As a recent college grad, tax return season is my favorite, because I get so. much. back. I am well aware that the further into the adult world I go, the less I will be getting back, but I am happy to live in my bubble of naivete for a little while longer. It is one of the best feelings, to get that extra cushion of cash sent directly to my bank account for me to spend as I please.
I knew going into this year that I would need to spend the majority of my refund paying down my credit card bill — the balance of which I had let reach dangerously high levels during my summer of unemployment, and the period of time between getting hired and getting my first paycheck. I’d hoped I would be able to put the rest into savings. It didn’t go…quite as planned. Here’s my breakdown, and whether each item was actually worth the expense.
Federal Return: $2,713
State Return: $576
Total Tax Refund: $3,289
1. Turbotax fees for premiere software and e-filing my state returns: $146
I’ve been more than happy to pay the fee for Turbotax deluxe in the past. This year, I had to level up for premiere, because something about filing my Health Savings Account made it necessary. I also had to pay to file two sets of state returns, because I live in Connecticut, but work in New York. It seemed easier to pay these fees than to deal with the hassle of finding another option. (Not really worth it; I likely will be using another e-file method next year.)
2. Paying down my credit card balance: $947
I’ve been doing a good job of paying off my balance in large chunks, but not such a great job in not putting more things on this card. It felt great to be able to pay off the total balance, even though I had some things pending, so my balance is back up a little already. (Definitely worth it, even though I never want to put myself in a credit card hole ever again.)
3. Putting a huge chunk into savings: $800
I wanted to put much more away, but such is life. My emergency fund now has a balance of $1000, and I feel wonderful about that. (Definitely worth it.)
4. Paying my friend back for one round of Broadway tickets, and then for a second round: $370 (out of my “don’t touch” state return)

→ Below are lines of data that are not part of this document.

Lactobacillus rhamnosus strain Lrh15 (Tjmoutinho/Lactobacillus): Exchange and demand reactions
Organism: Lacticaseibacillus rhamnosus
106 reactions.

Boundary reactions, extracellular, both ways: H+; L-methionine R-oxide; Pb; Glycine; L-alanylglycine; ala-L-Thr-L; ala-L-glu-L; Salicin; Cd2+; GLUM; D-Fructose; Glycerol-3-phosphate; H2O; Cu2+; D-Mannitol; Cys-Gly; GLCN; NH3; hexanesulfonate; Fe2+; Maltose; Glycerol; Gly-Met; Phosphate; L-Methionine; Choline sulfate; Zn2+; Choline; ala-L-asp-L; Sucrose; Melibiose; ethanesulfonate; Dulcose; Taurine; Gly-Phe; D-Serine; L-Serine; Xylose; D-Methionine; N-Acetyl-D-glucosamine; Butyro-betaine; Gly-Cys; Ursin; LACT; XAN; Gly-Gln; Riboflavin; Amylotriose; Sorbitol; D-Alanine; Mg; D-Mannose; Thyminose; Isethionate; butanesulfonate; L-Lysine; BET; Gly-Tyr; fe3; Na+; Mn2+; Co2+; ARSENOBETAINE; L-Methionine S-oxide; Hg2+; Ala-Leu; L-Cysteate; gly-asp-L; D-Glucose; MOPS; TRHL; D-Ribose; crotonobetaine; Sulfoacetate; gly-pro-L; Maltohexaose; Gly-Leu; O2; gly-glu-L; methanesulfonate; Ala-Gln; Uracil; L-Glutamine; met-L-ala-L; gly-asn-L; K+; Ala-His; Thiamin; CELB; L-Inositol; CO2; L-Isoleucine; Heme; ocdca; Nicotinamide ribonucleotide; Menaquinone 7; L-Tryptophan; L-Valine; PAN; Spermidine; Folate; L-Arginine; Ca2+; Cl-; Sulfate.

Boundary reactions, cytosol, both ways: Biomass.
N-Glycan biosynthesis in Yarrowia lipolytica
Subsystem of Genome-scale model of Yarrowia lipolytica W29 (yhong075-sketch/iyali26_gem), a genome-scale metabolic model of Yarrowia lipolytica. It holds 12 reactions and 20 genes.

1. alpha 1,2-mannosyltransferase, EC 2.4.1.132, 2.4.1.131, 2.4.1.257
   beta-D-mannosyldiacetylchitobiosyldiphosphodolichol + GDP-alpha-D-mannose -> alpha-D-mannosyl-beta-D-mannosyldiacetylchitobiosyldiphosphodolichol + GDP + H+_p+1  (Golgi apparatus)
   Genes: COBRAProtein159 [YALI1E37764g] or COBRAProtein157 [YALI1D11015g] or COBRAProtein155 [YALI1A06229g] or YALI1_B02637g [YALI1B02637g] or YALI1_E02413g [YALI1E02413g] or YALI1_F33246g [YALI1F33246g]

2. beta-1,4 mannosyltransferase, EC 2.4.1.142
   GDP-alpha-D-mannose + N,N'-diacetylchitobiosyldiphosphodolichol -> GDP + beta-D-mannosyldiacetylchitobiosyldiphosphodolichol  (cytoplasm)
   Genes: COBRAProtein209 [YALI1E40471g]

3. Dolichyl-diphosphate phosphohydrolase, EC 3.6.1.43
   H2O + Dolichyl diphosphate -> 3 H+_p+1 + phosphate + dolichyl phosphate  (cytoplasm)
   Genes: YALI1_D26639g [YALI1D26639g]

4. dehydrodolichyl diphosphate to dolichol (lumped dephosphorylation, polyprenol oxidation, polyprenal and dolichal reduction)
   2 H+_p+1 + NAD + Dehydrodolichol diphosphate + H2O + 2 NADPH -> NADH + diphosphate + 2 NADP(+)_C21H28N7O17P3 + dolichol  (cytoplasm)

5. dolichol kinase, EC 2.7.1.108
   CTP + dolichol -> H+_p+1 + CDP + dolichyl phosphate  (cytoplasm)
   Genes: YALI1_E22718g [YALI1E22718g]

6. dolichyl-phosphate D-mannosyltransferase, EC 2.4.1.83, 2.4.1.-, 2.4.1.32
   GDP-alpha-D-mannose [cytoplasm] + dolichyl phosphate [cytoplasm] -> GDP [cytoplasm] + dolichyl D-mannosyl phosphate [endoplasmic reticulum]
   Genes: YALI1_D08050g [YALI1D08050g] and YALI1_B07538g [YALI1B07538g] and COBRAProtein288 [YALI1A19526g]

7. dolichyl-phosphate-mannose--protein mannosyltransferase, EC 2.4.1.109
   dolichyl D-mannosyl phosphate -> H+_p+1 + dolichyl phosphate + mannan  (endoplasmic reticulum)
   Genes: YALI1_C32184g [YALI1C32184g] or COBRAProtein292 [YALI1E07121g] or YALI1_E18121g [YALI1E18121g] or YALI1_D13201g [YALI1D13201g]

8. GDPmannose:dolichyl-phosphate O-beta-D-mannosyltransferase, EC 2.4.1.83
   dolichyl phosphate + GDP-mannose -> dolichyl D-mannosyl phosphate + GDP  (endoplasmic reticulum)
   Genes: YALI1_D08050g [YALI1D08050g] and YALI1_B07538g [YALI1B07538g] and COBRAProtein288 [YALI1A19526g]

9. UDP-N-Acetyl-D-glucosamine:dolichyl-phosphate N-Acetyl-D-glucosamine phosphotransferase, EC 2.7.8.15
   dolichyl phosphate + UDP-N-acetyl-D-glucosamine <-> UMP + N-acetyl-D-glucosaminyldiphosphodolichol  (endoplasmic reticulum)
   Genes: YALI1_B21618g [YALI1B21618g]

10. UDP-N-Acetyl-D-glucosamine:N-acetyl-D-glucosaminyl diphosphodolichol N-acetyl-D-glucosaminyltransferase, EC 2.4.1.141
   UDP-N-acetyl-D-glucosamine + N-acetyl-D-glucosaminyldiphosphodolichol -> UDP + N,N-diacetylrhitobiosyldiphosphodolichol  (endoplasmic reticulum)
   Genes: COBRAProtein1015 [YALI1B15180g] or YALI1_E39395g [YALI1E39395g]

11. UDPglucose:dolichyl-phosphate beta-D-glucosyltransferase, EC 2.4.1.117
   dolichyl phosphate + UDP-glucose <-> UDP + Dolichyl beta-D-glucosyl phosphate  (endoplasmic reticulum)
   Genes: YALI1_D07696g [YALI1D07696g]

12. Dolichyl-diphosphate phosphohydrolase, EC 3.6.1.43
   H2O + Dolichyl diphosphate -> 3 H+_p+1 + dolichyl phosphate + phosphate  (endoplasmic reticulum)
   Genes: YALI1_D26639g [YALI1D26639g]
One subsystem of bin_169 (David-Lee86/min-com-choc), a genome-scale metabolic model of an organism or community that the file does not name: 3 reactions and 3 genes.

- ATP + D-gluconate -> H+ + D-gluconate 6-phosphate + ADP in the cytosol. ATP:D-Gluconate 6-phosphotransferase, encoded by bin_169_contig60_46520_47086_+.
- D-gluconate + NAD(P)+ <-> 5-dehydro-D-gluconate + NAD(P)H + H+ in the cytosol. D-Gluconate:NAD+ 5-oxidoreductase, encoded by bin_169_contig12_43997_44368_+.
- L-idonate + NAD(P)+ <-> 5-dehydro-D-gluconate + NAD(P)H + H+ in the cytosol. L-Idonate:NAD oxidoreductase, encoded by bin_169_contig12_42564_43595_+.

Subsystem: L-idonate degradation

I knew I owed this friend $180 for tickets to see Jessie Mueller’s last performance of Waitress. Aaaaand then Sara Bareilles announced she would be performing the lead right after that. So my friend and I immediately bought tickets to her opening night, and my debt to her doubled. (Probably/mostly worth it.)
5. Subscription to Weight Watchers: $100
I’ve been struggling to lose the *gulp* 30 pounds I’ve gained over the last three and a half years, and I finally realized I needed a good kick in the butt to do so. Luckily for me, I held out on signing up at the start of the year and now they’re running a promotion where your initial fee of $40 is waived and if I lose 10 lbs. in the first 3 months, I get $100 in subscription or cash card. It’ll pay for itself, hopefully. (Worth it.)
6. Treat yo’self spree: ~$240
As I mentioned, I haven’t been the greatest at not spending money once I pay down my credit card, but most of those charges are relatively necessary (or so I tell myself as I pay $20 to buy the lumbar support, cushion that was on the Amazon deals list a few weeks back). I haven’t given myself a true treat in a while, because I’ve been so obsessively watching my money. So I bought a new pair of ankle boots on Amazon and some new, cute yoga clothes at Athleta (and, go me, everything I bought except my new yoga leggings were discounted by some amount). (Worth it.)
Total Spend: $2,593
Remaining: $686, which will be used as my checking account buffer for now, but $200 of which I will be pulling out in cash to spend on a trip in two weeks so I stop charging to my credit card
I had hoped to put more of this year’s return to savings, but shit (or Broadway tickets) happens. I did learn something from tracking this return, and that’s to pay attention to whether your spends are worth it. I know now I probably won’t use Turbotax again, but also that using one-third of my money was worth seeing my credit card balance get to zero, even if I never want to have to do that again. I also think that by doing one big treat yo’self, I’ll hopefully stop excusing little expenses that often rack up to way more than just one big splurge. I might have to adopt this method of writing down everything I spend money on (at least temporarily) to help me truly pay attention to what I’m doing with my expenses.